Optional extras: pip install fade-kv[cuda] (accelerate), fade-kv[eval] (datasets), fade-kv[codebook] (scikit-learn for PQ).
Quick start
Presets
from fade import FadeConfig, create_tiered_cache
# Safe: ~3-4x compression, 100% greedy match. No eviction.
cache = create_tiered_cache(model, config=FadeConfig.safe())
# Balanced: ~5x compression with H2O eviction.
cache = create_tiered_cache(model, config=FadeConfig.balanced())
# Aggressive: ~7-8x compression. Validate on your workload first.
cache = create_tiered_cache(model, config=FadeConfig.aggressive())
Custom config
cache = create_tiered_cache(model, config=FadeConfig(
phase="2",
n_sink=4,
recent_window=64,
int4_budget=400,
eviction_policy="h2o", # "h2o", "ema", "position", or "learned"
middle_k_bits=4, # K stays INT4 (outlier-sensitive)

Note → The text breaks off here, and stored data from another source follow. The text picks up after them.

MAR12764: efflux of Losartan-M2 into hepatic vein | Losartan-M2 [cytosol] => Losartan-M2 [extracellular] | several | - | - | 9918907, 16029066, 9518174, 1352222 Closed in the default model.
MAR12766: efflux of Losartan-M4 (glucuronide derivative) into hepatic vein | Losartan-M4 (glucuronide derivative) [cytosol] => Losartan-M4 (glucuronide derivative) [extracellular] | several | - | - | 9918907, 16029066, 9518174, 1352222 Closed in the default model.
MAR12768: efflux of Losartan-M5 into hepatic vein | Losartan-M5 [cytosol] => Losartan-M5 [extracellular] | several | - | - | 9918907, 16029066, 9518174, 1352222 Closed in the default model.
MAR12769: uptake of Losartan-N2-glucuronide / Losartan-M7 into hepatocytes via diffusion | Losartan-N2-glucuronide / Losartan-M7 [extracellular] => Losartan-N2-glucuronide / Losartan-M7 [cytosol] | several | - | - | 16029066 Closed in the default model.
MAR12793: efflux of N-desmethyl-rosuvastatin into bile | ATP [cytosol] + H2O [cytosol] + N-desmethyl-rosuvastatin [cytosol] => ADP [cytosol] + H+ [cytosol] + Pi [cytosol] + N-desmethyl-rosuvastatin [extracellular] | several | - | ABCG2 | - Closed in the default model.
MAR12801: oxidation of nifepine to nitropyridine metabolite in hepatocytes | NADP+ + nifedipine => H+ + NADPH + Nitropyridine metabolite of nifedipine | cytosol | - | - | 3203042, 12814972, 3609112 Closed in the default model.
MAR12799: exit of nitropyridine metabolite of nifedipine into portal vein | Nitropyridine metabolite of nifedipine [cytosol] => Nitropyridine metabolite of nifedipine [extracellular] | several | - | - | 3203042 Closed in the default model.
MAR12971: NFDNPYitr | Nitropyridine metabolite of nifedipine [cytosol] => Nitropyridine metabolite of nifedipine [endoplasmic reticulum] | several | - | - | - Closed in the default model.
MAR12796: demethylation of nitropyridine metabolite of nifedipine in hepatocytes | SAH + Nitropyridine metabolite of nifedipine => SAM + acid metabolite of nifedipine | endoplasmic reticulum | - | - | 3203042, 12814972, 3609112 Closed in the default model.
MAR12794: oxidation of acid metabolite of nifedipine in hepatocytes | H+ + NADPH + O2 + acid metabolite of nifedipine => H2O + NADP+ + hydroxy metabolite of nifedipine | endoplasmic reticulum | 1.14.13.-, 1.14.14.1 | CYP3A5 or CYP3A4 | 3203042, 12814972, 3609112
MAR12972: NFDOHitr | hydroxy metabolite of nifedipine [endoplasmic reticulum] <=> hydroxy metabolite of nifedipine [cytosol] | several | - | - | -
MAR12797: lactonization of hydroxy metabolite of nifedipine in hepatocytes | H+ + hydroxy metabolite of nifedipine <=> H2O + lactone form of nifedipine | cytosol | - | - | 3203042, 12814972, 3609112
MAR12798: exit of lactone form of nifedipine into portal vein | lactone form of nifedipine [cytosol] <=> lactone form of nifedipine [extracellular] | several | - | - | 3203042
MAR12800: exit of hydroxy metabolite of nifedipine into portal vein | hydroxy metabolite of nifedipine [cytosol] => hydroxy metabolite of nifedipine [extracellular] | several | - | - | 3203042 Closed in the default model.
MAR12999: NFDACitr | acid metabolite of nifedipine [endoplasmic reticulum] <=> acid metabolite of nifedipine [cytosol] | several | - | - | -
MAR12795: exit of acid metabolite of nifedipine into portal vein | acid metabolite of nifedipine [cytosol] <=> acid metabolite of nifedipine [extracellular] | several | - | - | 3203042
MAR12816: efflux of pitavastatin-M3 into bile | ATP [cytosol] + H2O [cytosol] + pitavastatin-M3 [cytosol] => ADP [cytosol] + H+ [cytosol] + Pi [cytosol] + pitavastatin-M3 [extracellular] | several | - | ABCG2 | - Closed in the default model.
MAR12831: efflux of rosuvastatin-5S-lactone into bile | ATP [cytosol] + H2O [cytosol] + rosuvastatin-5S-lactone [cytosol] => ADP [cytosol] + H+ [cytosol] + Pi [cytosol] + rosuvastatin-5S-lactone [extracellular] | several | - | ABCG2 | - Closed in the default model.
MAR12832: conversion of lactone to open acid form of rosuvastatin | 2 H2O + rosuvastatin-5S-lactone => 2 H+ + rosuvastatin | cytosol | 3.1.1.81 | PON3 | 14693307, 11256847, 22108655, 11950779, 15801541 Closed in the default model.
MAR12828: efflux of rosuvastatin by BCRP from the enterocytes into lumen | ATP [cytosol] + H2O [cytosol] + rosuvastatin [cytosol] => ADP [cytosol] + H+ [cytosol] + Pi [cytosol] + rosuvastatin [extracellular] | several | - | ABCG2 | - Closed in the default model.
MAR12835: uptake of rosuvastatin by enterocytes | HCO3- [cytosol] + rosuvastatin [extracellular] => HCO3- [extracellular] + rosuvastatin [cytosol] | several | - | SLCO1A2 or SLCO2B1 | - Closed in the default model.
MAR12346: uptake of 2-hydroxy-atorvastatin-acid into hepatocytes | HCO3- [cytosol] + 2-hydroxy-atorvastatin-acid / ortho-hydroxy-atorvastatin acid [extracellular] <=> HCO3- [extracellular] + 2-hydroxy-atorvastatin-acid / ortho-hydroxy-atorvastatin acid [cytosol] | several | - | SLCO1B1 or SLCO2B1 | -
MAR12396: uptake of 4-hydroxy-atorvastatin-acid into hepatocytes | HCO3- [cytosol] + 4-hydroxy-atorvastatin-acid / para-hydroxy-atorvastatin acid [extracellular] <=> HCO3- [extracellular] + 4-hydroxy-atorvastatin-acid / para-hydroxy-atorvastatin acid [cytosol] | several | - | SLCO1B1 or SLCO2B1 | -
MAR12401: uptake of 4-hydroxy-atorvastatin-lactone into hepatocytes | HCO3- [cytosol] + 4-hydroxy-atorvastatin-lactone / para-hydroxy-atorvastatin lactone [extracellular] <=> HCO3- [extracellular] + 4-hydroxy-atorvastatin-lactone / para-hydroxy-atorvastatin lactone [cytosol] | several | - | SLCO1B1 or SLCO2B1 | -
MAR12393: conversion of 4-hydroxy-atorvastatin-lactone to its acid form in hepatocytes | H2O + 4-hydroxy-atorvastatin-lactone / para-hydroxy-atorvastatin lactone => H+ + 4-hydroxy-atorvastatin-acid / para-hydroxy-atorvastatin acid | cytosol | 3.1.1.2 | PON3 | 11038166, 14531725, 11950779 Closed in the default model.
MAR12394: efflux of 4-hydroxy-atorvastatin-acid into bile | ATP [cytosol] + H2O [cytosol] + 4-hydroxy-atorvastatin-acid / para-hydroxy-atorvastatin acid [cytosol] => ADP [cytosol] + H+ [cytosol] + Pi [cytosol] + 4-hydroxy-atorvastatin-acid / para-hydroxy-atorvastatin acid [extracellular] | several | - | ABCC2 or ABCB1 | 17470524, 16258024 Closed in the default model.
MAR12395: efflux of 4-hydroxy-atorvastatin-acid into portal blood | 4-hydroxy-atorvastatin-acid / para-hydroxy-atorvastatin acid [cytosol] => 4-hydroxy-atorvastatin-acid / para-hydroxy-atorvastatin acid [extracellular] | several | - | - | 14531725, 9804052, 12036392, 18720283 Closed in the default model.
MAR12398: conversion of 4-hydroxy-atorvastatin-lactone to its acid form in hepatocytes | ATP + 4-hydroxy-atorvastatin-acid / para-hydroxy-atorvastatin acid => AMP + PPi + 4-hydroxy-atorvastatin-lactone / para-hydroxy-atorvastatin lactone | cytosol | - | - | 11038166, 14531725, 11950779 Closed in the default model.
MAR12399: efflux of 4-hydroxy-atorvastatin-lactone into bile | ATP [cytosol] + H2O [cytosol] + 4-hydroxy-atorvastatin-lactone / para-hydroxy-atorvastatin lactone [cytosol] => ADP [cytosol] + H+ [cytosol] + Pi [cytosol] + 4-hydroxy-atorvastatin-lactone / para-hydroxy-atorvastatin lactone [extracellular] | several | - | ABCC2 or ABCB1 | 17470524, 16258024 Closed in the default model.
MAR12400: efflux of 4-hydroxy-atorvastatin-lactone into portal blood | 4-hydroxy-atorvastatin-lactone / para-hydroxy-atorvastatin lactone [cytosol] => 4-hydroxy-atorvastatin-lactone / para-hydroxy-atorvastatin lactone [extracellular] | several | - | - | 14531725, 9804052, 12036392, 18720283 Closed in the default model.
MAR12905: 4HATVLACitr | 4-hydroxy-atorvastatin-lactone / para-hydroxy-atorvastatin lactone [endoplasmic reticulum] <=> 4-hydroxy-atorvastatin-lactone / para-hydroxy-atorvastatin lactone [cytosol] | several | - | - | -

middle_v_bits=2, # V at INT2 (~30% more compression)
))
Rotated 2-bit backend (~6× compression)
from fade.backends import get_backend
cache = create_tiered_cache(model, config=FadeConfig.safe(),
quant_backend=get_backend("rotated", head_dim=64, bits=2))
Random orthogonal rotation spreads per-channel outliers before quantization, making 2-bit viable. Uses native PyTorch — no external dependencies.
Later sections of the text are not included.